食品添加物「アカネ色素」に係る食品安全委員会への食品健康影響評価依頼について(厚生労働省)
国立医薬品食品衛生研究所から食品添加物であるアカネ色素について実施しているねずみ(ラット)を用いた発がん性試験等において、未だ全ての試験結果は得られていないものの、腎臓に対し発がん性が認められたとの中間報告を受けました。
厚生労働大臣は食品安全委員会委員長に対し、アカネ色素に係る食品健康影響評価を依頼し、その結果、「人の健康を損なうおそれがある」旨の評価がなされた場合、厚生労働大臣は、薬事・食品衛生審議会の意見を聴いた上で、既存添加物名簿からアカネ色素を消除し、その使用等を禁止することになります。

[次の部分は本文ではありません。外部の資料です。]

Essentiality of the key events:
Key Event | Essentiality | Supporting Evidence
Dysfunction of LTCCs | High | LTCC dysfunction directly alters calcium dynamics, initiating downstream effects.
Altered APD | High | Prolonged APD is necessary for QT prolongation and EAD generation.
QT Interval Prolongation | High | QT prolongation is a prerequisite for TdP and a marker for arrhythmic risk.
Torsades de Pointes (TdP) | High | TdP creates the substrate for VF; its suppression prevents VF progression.
Ventricular Fibrillation | High | VF is directly linked to sudden cardiac death and structural cardiac damage.
Cardiomyopathy | High | Cardiomyopathy results from cumulative stress caused by arrhythmic events.
1. Molecular Initiating Event (MIE): Dysfunction of L-Type Calcium Channels
Essentiality:
LTCCs regulate calcium influx during the cardiac action potential. Dysfunction due to genetic mutations, pharmacological blockade, or electrolyte imbalances reduces calcium currents (ICa,L) and disrupts cardiac excitation-contraction coupling.
Experimental evidence demonstrates that LTCC blockers (e.g., verapamil, diltiazem) and mutations in LTCC genes (e.g., CACNA1C) prolong action potential duration (APD), leading to arrhythmias.
Supportive Evidence:
Knockout or mutation studies in animal models show that disrupting LTCC function significantly alters cardiac repolarization, leading to prolonged QT intervals and arrhythmic events.
2. KE1: Altered Action Potential Duration (APD)
Essentiality:
Prolonged APD, resulting from impaired calcium influx via LTCCs, directly increases the risk of early afterdepolarizations (EADs), which are a precursor to arrhythmias.
Shortening or restoring normal APD through pharmacological interventions (e.g., potassium channel activators) reduces the likelihood of arrhythmogenic conditions.
Supportive Evidence:
Patch-clamp studies demonstrate a strong relationship between LTCC dysfunction and prolonged APD in cardiomyocytes.
Animal models treated with drugs that restore APD show reduced susceptibility to QT prolongation and TdP.
3. KE2: QT Interval Prolongation
Essentiality:
QT interval prolongation is a clinical biomarker for delayed ventricular repolarization and is strongly associated with an increased risk of Torsades de Pointes (TdP).
Interventions that shorten QT intervals (e.g., drugs that enhance potassium currents) reduce the occurrence of TdP.
Supportive Evidence:
Clinical studies show that QTc prolongation >500 ms is associated with a significantly increased risk of TdP.
Genetic models of Long QT syndrome, involving LTCC mutations, consistently exhibit prolonged QT intervals and arrhythmias.
4. KE3: Torsades de Pointes (TdP)
Essentiality:
TdP is a critical intermediate event that bridges QT prolongation and ventricular fibrillation. The presence of TdP significantly increases the likelihood of degeneration into VF.
Suppression of TdP episodes (e.g., via magnesium sulfate or isoproterenol) prevents the progression to VF.
Supportive Evidence:
Pharmacological agents that trigger TdP in experimental settings often progress to VF unless terminated.
In patients with drug-induced TdP, rapid correction of QT prolongation reduces the risk of VF.
5. KE4: Ventricular Fibrillation (VF)
Essentiality:
VF is the final arrhythmic event before sudden cardiac death. Without effective intervention, VF results in hemodynamic collapse.
Prevention or termination of VF (e.g., defibrillation) restores cardiac function and prevents structural damage to the myocardium.
Supportive Evidence:
Studies in animal models and clinical cases demonstrate that interventions to prevent VF (e.g., antiarrhythmic drugs or defibrillation) stop the progression to cardiomyopathy.
6. AO: Cardiomyopathy
Essentiality:
Cardiomyopathy represents the chronic adverse outcome of recurrent or prolonged arrhythmic events. Reducing the frequency or severity of arrhythmias (e.g., through antiarrhythmic drugs or ICDs) mitigates structural myocardial damage.
Preventing earlier KEs, such as TdP or VF, halts the progression to cardiomyopathy.
Supportive Evidence:
Chronic animal models of recurrent VF or sustained QT prolongation show myocardial remodeling and functional impairment consistent with cardiomyopathy.
Clinical interventions that correct arrhythmias reduce the incidence and severity of cardiomyopathy.
MNXR174727: monosaccharide-transporting ATPase

Reaction: H(+) [side 1] + ADP [side 1] + L-rhodinose [side 1] + phosphate [side 1] = ATP [side 1] + L-rhodinose [side 2] + H2O [side 1]
Mass and charge balanced. Transport between compartments.
EC numbers: 3.6.3.17 (Transferred entry: 7.5.2.8)

The same reaction in each source database:
- ModelSEED rxn18405 (monosaccharide-transporting ATPase; 3.6.3.17-RXN.ce.metaexp.CPD-12959_CPD-12959; ATP phosphohydrolase (monosaccharide-importing)): H2O [inside] + ATP [inside] + 2,3,6-trideoxy-L-threo-hexose [outside] = ADP [inside] + Phosphate [inside] + H+ [inside] + 2,3,6-trideoxy-L-threo-hexose [inside]
MT-CO1: pathway-derived functional interactions
Reactome functional interaction network. Organism: Homo sapiens.

- MT-CO1 inhibits (-) and is acted on by [activation, inhibition] HIGD1C.
- MT-CO1 is acted on by [activation] HIGD1A, HIGD2A, RAB5IF.
- MT-CO1 is acted on by [catalysis, same complex, shared input] COA3.
- MT-CO1 is acted on by [catalysis] COA5, COQ10A, COQ10B, COX11, COX15, COX16, COX19, SCO1, SCO2.
- MT-CO1 is functionally linked, without direction, to [catalysis, inhibition] CYCS.
- MT-CO1 is functionally linked, without direction, to [same complex, same reaction, shared input] COX4I1, COX4I2, COX5A, COX6A1, COX6A2, COX6B1, COX6B2, COX6C, COX7A1, COX7A2, COX7A2L, COX7B, COX7C, COX8A, COX8C, MT-CO2, MT-CO3, NDUFA4.
- MT-CO1 is functionally linked, without direction, to [same complex, same reaction] COX5B.
- MT-CO1 is functionally linked, without direction, to [same complex, shared input] AFG3L2, CMC1, COA1, COX14, SMIM20, SURF1, TIMM21.
- MT-CO1 is functionally linked, without direction, to [same reaction] PET100, PET117, PNKD, TACO1, TMEM223.
- MT-CO1 is functionally linked, without direction, to [shared input] COX17.
# DesT regulon

Organism: Pseudomonas syringae pv. tomato str. DC3000
Source: RegPrecise 3
Regulator type: Transcription factor
Regulation mode: repressor
Size: 1 genes in 1 operons
Method: comparative genomics reconstruction; positions are relative to the first gene's start codon

Regulated operons:
- fabA. Site: AGTGTACAGGTGTACTTT at -163 (score 5.7). Genes: fabA (PSPTO2211): 3-hydroxydecanoyl-[acyl-carrier-protein] dehydratase (EC 4.2.1.60).

Biological process: Fatty acid biosynthesis
Effector: Unsaturated acyl-CoA; Unsaturated acyl-ACP
Regulator family: TetR
Regulator locus tag: PSPTO4908
Regulog: DesT - Pseudomonadaceae
heteroaryldihydropyrimidine
Rattus norvegicus, Comparative Toxicogenomics Database, MeSH C000707716

Heteroaryldihydropyrimidine results in increased expression of mRNA:
- Cdkn1a, Dgat2, Ifrd1, Plin2, Slc10a2 (PMID 37814191)

Heteroaryldihydropyrimidine results in decreased expression of mRNA:
- Hdac5, Insr, Mylip (PMID 37814191)
# Cefazolin
KEGG drug group DG00550

[Class]
Antibacterial
DG01710  beta-Lactam antibiotic
DG01714  Cephalosporin skeleton group
DG01488  Cephem
DG01774  First-generation cephalosporin

[Members]
D02299  Cefazolin (USP)
D00905  Cefazolin sodium (JP19/USP)  <JP/US>
D02226  Cefazolin sodium hydrate (JP19)  <JP>

[Comment]
ATC code: J01DB04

薬事・食品衛生審議会の検討が終了するまでの間、一時的に、アカネ色素の製造・販売・摂取等について下記のような取扱いになります。
(1) 営業者に求める事項
・ アカネ色素の製造・販売・輸入等の自粛
・ アカネ色素を使用した食品の製造・販売・輸入等の自粛
(2) 一般消費者に求める事項
・ アカネ色素を使用した食品の摂取を控えること
「着色料(アカネ)」や「アカネ色素」など、添加物としてアカネ色素を使用した旨の表示が義務づけられているので、使用している製品の判別は一般消費者にも楽だと思われます。
アカネ色素は、既存添加物名簿に登載された天然添加物で、アカネ科の植物であるセイヨウアカネの根から作られた粉末状の製剤で、黄色~赤紫色を呈し、水産ねり製品、畜産加工品(ハム等)、菓子、冷菓、珍味、米菓、農産加工品などに使用されている。(こんぶ類、食肉、鮮魚介類、茶、のり類、豆類、野菜類、わかめ類に使用することは禁止されています。)
アカネ色素製剤は、アカネ色素の他、色素の安定化の為L-酒石酸ナトリウム、硫酸アルミニウムカリウム、炭酸カリウム、ピロリン酸四ナトリウムや、消泡の為シリコーン樹脂などの添加物も入っていますが、それらはキャリーオーバー扱いで表示されることはありません。
以前から、合成添加物は危険、天然添加物は安全と括ってしまう考え方は間違いもあると言われていますが、今回の件はそれが実証された形となりました。
実際にアカネ色素は、数年前に一部生協などの運用基準で不使用添加物とされ、安全性に勝る必要性や有用性は認められないと判断されていましたので、その判断があっていたって事ですね。